The AK-47: a malevolent ‘super-power’ that changed the course of history
The Avtomat Kalashnikova 1947 model is arguably the world’s deadliest ever weapon. Len Williams finds out why it has become so widespread, being used in conflicts around the world, most recently during the war in Ukraine
When I lived in southern Sudan, I would hear bursts of [AK-47] gunfire at night three or four times per week,” recalls David Lochhead, senior researcher at the Geneva-based Small Arms Survey. “If it was just a three-round burst, you knew it was nothing to worry about,” he says, because shooting off a few bullets is simply an extravagant form of greeting among some Sudanese. It was when the firing became more sustained that Lochhead would start to worry.
The AK-47 is surely the most recognisable rifle in the world. The gun, with its banana-shaped magazine, is used by professional armies, militias, criminals and revolutionaries the world over. Estimates vary, but it’s believed there are at least 100 million of them in circulation today, and countless people have been killed or maimed by the weapon.
Its cultural cachet is immense, too – it appears in computer games, films, music videos, even on the national flag of Mozambique. In many countries, it has attained the status of a prized heirloom. For instance, Lochhead says, in East African pastoralist cultures, the weapon is passed down between generations, just as family swords would have been in the past. “I’ve worked in places where people fire them for celebrations, weddings, or even just to announce ‘I’m back home in the village,’” Lochhead says.
How did a weapon designed in the dying days of the Second World War go on to have such a global impact, and why is it still so widely used today?
The story of the AK-47 begins in a Soviet military hospital in 1941. Mikhail Kalashnikov, a tank division soldier, was recuperating after being wounded in combat. While in hospital, he overheard other convalescents bemoaning their unreliable rifles, which would often jam. Their Nazi opponents, by contrast, were already using the Sturmgewehr 44, a weapon that allowed them to shoot multiple rounds accurately at targets in relatively close proximity.
Kalashnikov, an engineer who had no weapons training, set about designing a new submachine gun inspired by the Sturmgewehr 44 and other assault rifles that were introduced during the war. He began working at the Red Army’s weapons unit, and eventually won a competition to design a new gun for the army in 1946.
Michael Hodges, author of AK47: The Story of the People’s Gun, says Kalashnikov once told him he had designed the rifle “to defend my motherland, to beat the fascists”. His invention featured a number of ingenious innovations. It has just seven moving parts, a gas-operated piston, and features a chrome-lined chamber to prevent corrosion. The weapon was found to be accurate up to 300m, was reliable and lightweight, and had relatively little recoil.
AK-47s went into production in 1947, and soon became the Soviet army’s weapon of choice. The “Kalash”, as it is known in Russian-speaking countries, was also licensed out to other Warsaw Pact countries (Russia, plus several eastern European and central Asian nations that comprised the Soviet Union). While the weapon has had numerous upgrades and improvements over the years, the basic design remains the same as in Kalashnikov’s original model.
“Seventy-five years after it was invented, the Kalashnikov retains an eerie ability to subvert narratives of Western superiority,” says Hodges. For those who use it, the gun is “a super-power if you will, albeit a malevolent one.”
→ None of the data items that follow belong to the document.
Organism: Homo sapiens
Source: miEAA, miRPathDB GO Biological process mature

microRNAs (19):
hsa-miR-125a-5p, hsa-miR-126-3p, hsa-miR-127-3p, hsa-miR-140-5p, hsa-miR-155-3p, hsa-miR-181a-5p, hsa-miR-181b-5p, hsa-miR-181c-5p, hsa-miR-21-5p, hsa-miR-22-3p, hsa-miR-29b-3p, hsa-miR-29c-3p, hsa-miR-30b-5p, hsa-miR-30c-5p, hsa-miR-34a-5p, hsa-miR-378a-3p, hsa-miR-422a, hsa-miR-449a, hsa-miR-675-5p

microRNA set: histone deacetylation
Disease: congenital disorder of glycosylation type IIq
Species: Homo sapiens
Database: Alliance of Genome Resources disease annotations
Description: A congenital disorder of glycosylation type II that has material basis in an autosomal recessive mutation of the COG2 gene on chromosome 1q42.2.
Identifier: DOID:0070269
Synonyms: CDG2Q; CDG IIq; CDGIIq; COG2-CDG; COG2-related congenital disorder of glycosylation; congenital disorder of glycosylation type 2Q
Parent terms: is a congenital disorder of glycosylation type II; is a autosomal recessive disease
Evidence codes: IAGP association of genotype and phenotype

Associated genes (1):
- COG2 (component of oligomeric golgi complex 2): implicated, IAGP
microRNA set: Lrat
Species: Mus musculus
Database: miEAA, miRTarBase mature

microRNAs (1):
- mmu-miR-1912-3p
microRNA set: CEP76
Species: Homo sapiens
Database: miEAA, miRTarBase mature

microRNAs (22):
hsa-miR-1200, hsa-miR-1281, hsa-miR-1915-3p, hsa-miR-1976, hsa-miR-4264, hsa-miR-4279, hsa-miR-4324, hsa-miR-4438, hsa-miR-4485-5p, hsa-miR-4722-3p, hsa-miR-4726-3p, hsa-miR-497-3p, hsa-miR-498-5p, hsa-miR-544b, hsa-miR-622, hsa-miR-6504-3p, hsa-miR-6727-3p, hsa-miR-6747-3p, hsa-miR-6764-5p, hsa-miR-6778-3p, hsa-miR-6840-3p, hsa-miR-7151-3p
Organism: Saccharomyces cerevisiae
Source: YeastEnrichr library GO Molecular Function 2018
Set type: genes annotated to a Gene Ontology molecular function

Genes (30):
- SOH1 (mediator complex subunit SOH1)
- FUN19 (Fun19p)
- SIN3 (transcriptional regulator SIN3)
- SRB2 (Srb2p)
- PAH1 (phosphatidate phosphatase PAH1)
- GCN5 (histone acetyltransferase GCN5)
- IMP2'
- NCB2 (negative cofactor 2 transcription regulator complex subunit NCB2)
- MATALPHA1 (transcriptional co-activator mating type protein alpha)
- RQT4 (Rqt4p)
- YOR338W (uncharacterized protein)
- SSN2 (Ssn2p)
- MET4 (Met4p)
- SWI6 (transcriptional regulator SWI6)
- TOA2 (transcription initiation factor IIA subunit gamma)
- ADA2 (chromatin-binding transcription regulator ADA2)
- HMLALPHA1 (transcriptional co-activator mating type protein alpha)
- SUB1 (chromatin-binding transcription coactivator SUB1)
- MBF1 (multiprotein-bridging factor 1)
- IFH1 (Ifh1p)
- BUR6 (negative cofactor 2 transcription regulator complex subunit BUR6)
- SRB8 (Srb8p)
- SRB7 (Srb7p)
- HFI1 (Hfi1p)
- NGG1 (histone acetyltransferase NGG1)
- TAF7 (TATA-binding protein-associated factor TAF7)
- NDD1 (Ndd1p)
- SUS1 (Sus1p)
- RPD3 (histone deacetylase RPD3)
- TAF11 (TATA-binding protein-associated factor TAF11)

Gene set: transcription coactivator activity (GO:0003713)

Kalashnikov’s gun is surely the most successful weapon of its type, ever. How did it achieve this status?
The first factor in its global spread was the fact that it is relatively simple to manufacture, notes David Lochhead, and the gun’s technical data package was shared with many of the countries that had signed up to the Warsaw Pact. As a result, the armies of several nations could soon produce this weapon and quickly arm their soldiers with a powerful tool.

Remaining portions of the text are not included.